In recent weeks I’ve had several emails from folks who have purchased a new horse and quickly became saddened, frustrated or disenchanted. All had statements along the lines of, “He wasn’t this way when I rode him there,” or “This is not the horse I bought.” In every case the horse had been tried at the seller’s location and had been “perfect.”
We’ll not talk here of the many topics of what might have been done to better understand the horse, or seller, or situation before deciding to purchase the horse—that as they say is like closing the gate after the horse has galloped away. And perhaps a topic for another discussion.
Rather let’s examine the new situation the horse finds himself in at his new home. With his new people—from the horse’s perspective. Perhaps it would be helpful to read my post, “There’s more to our story,” CLICK HERE.
Whatever was the series of events that brought the horse into a new owner or caregiver’s world, he is here now ... Seen from the horse’s point of view, this is a huge upheaval. Magnificently upsetting. Remember horses are very much creatures of habit, as am I. I even wrote several times about the value in being “routine.” Horses love routine, let’s not debate or spend time on that, but trust me they do.

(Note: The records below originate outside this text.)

A KEGG organism pathway
Organism: Christiangramia fulva (Prokaryotes > Bacteria > Bacteroidota > Christiangramia)

Interactions and regulation (reference wiring, genes placed by orthology)
* C7S20_17060 [moaD] binds C7S20_17055 [moeZR].
* C7S20_17060 [moaD] activates C7S20_17050 [MOCS2B].
* C7S20_16490 [iscS]/C7S20_17075 [iscS] activates C7S20_17055 [moeZR].

Genes
* C7S20_16490: cysteine desulfurase [K04487; EC 2.8.1.7]
* C7S20_17075: IscS subfamily cysteine desulfurase [K04487; EC 2.8.1.7]
* C7S20_11785: tRNA 2-thiouridine(34) synthase MnmA [K00566; EC 2.8.1.13]
* C7S20_17050: molybdopterin converting factor [K03635; EC 2.8.1.12]
* moaA (C7S20_17040): GTP 3',8-cyclase MoaA [K03639; EC 4.1.99.22]
* C7S20_17060: MoaD/ThiS family protein [K03636]
* C7S20_17055: molybdenum cofactor biosynthesis protein [K21147; EC 2.7.7.80, 2.7.7.-, 2.8.1.11, 2.8.1.-]
* C7S20_17045: bifunctional molybdenum cofactor biosynthesis protein MoaC/MoaB [K03637; EC 4.6.1.17]

This pathway is Sulfur relay system - Christiangramia fulva.
KEGG pathway grs04122
Class: Genetic Information Processing > Folding, sorting and degradation
Organism: Canis lupus familiaris

Ligands in cell-cell communication lists:
CD28: listed by ConnectomeDB2025; inferred from the human pair; PMID 7534620
CTLA4 (Cytotoxic T-lymphocyte protein 4): listed by ConnectomeDB2025; inferred from the human pair; PMID 35999394

Receptor: CD86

Suddenly the horse is torn from known habitat, friends, animal and human, perhaps family, and finds himself in a completely new world.
Consider you are loaded into a cargo truck, driven for some period of time, then unloaded, deposited in a room you’ve never seen, find yourself surrounded by people you don’t know, and who speak a language of which you understand only a few words.
Then you’re asked to perform the task they think you know how to do, as if nothing in your life has changed—even though they make all the requests in a language you cannot comprehend. When you fail, they get frustrated, eventually angry—they blame you and the connection you seek becomes distant. You begin to stress; you realize quickly you had better not trust these new people. Perhaps it would be best to not try. Perhaps you should rebel?
Add to this many horses have had a cascade of “new people,” or “new homes.” Perhaps the horse had been purchased by a dealer who had only days or weeks with the horse. Constant breakage of the horse’s routine has left him uncertain, sometimes frustrated. Sometimes rebellious in an effort at self preservation. And through it all, his trust in humans is challenged, weakened, perhaps broken.
We should remember that horses remember everything. All their people, homes and friends—animal and human. They miss their routines, their friends, their old life, just as we do. When we bring a horse into our lives it is our job to help them cope. It can be wholly unfair to make demands of them at this time.
Some horses adjust in a few weeks; others may take a year or more. Sometimes when a new horse is purchased it is not kept at the owner’s home, it is boarded. Boarded horses must often adjust to new and strange activities, sometimes many different handlers, and often only see their “owner” a time or two a week. Think of the upheaval for the horse then. Just imagine you find yourself in a totally different world and are expected to know, understand and comply with all the rules, standards and laws ... while you struggle to grasp the new language.
I believe it is imperative to ask nothing of the horse until you create the beginnings of a bond, partnership or relationship. Start with the exercises I so often write about, they give to the horse while asking nothing in return, except they enjoy them. You can find them in my book, “It’s for the Horses,” CLICK HERE. Sit with the horse at least an hour a day, do nothing but enjoy each other’s company. Reading to them during this alone-time can be remarkably healing and rewarding.
The first order of business, I believe, is to help the horse understand his new surroundings, his new people, his new job and routine. Welcome him into his new world with all the compassion, love and care you might a brand new baby just coming home from the hospital.
Or a foster child about whom you know little of their past and is terrified or disenchanted.
To make demands of a new horse too soon can be so damaging to the horse’s ego and self esteem, and trust, as to far too often prove irreparable, and the horse may once again “go down the road.” I once had a horse who at the age of 9 had had 11 owners on the registration paper! He took over a full year to begin to gain his footing.
Buying a new horse is possibly the most exciting thing we horse lovers can do, it is our responsibility to make it just as exciting for the horse. Take it slow, is my advice, shower them with love, kindness and support—forget the training, competition and demands until they tell you, they are ready. Patience will always be rewarded with trust, I promise.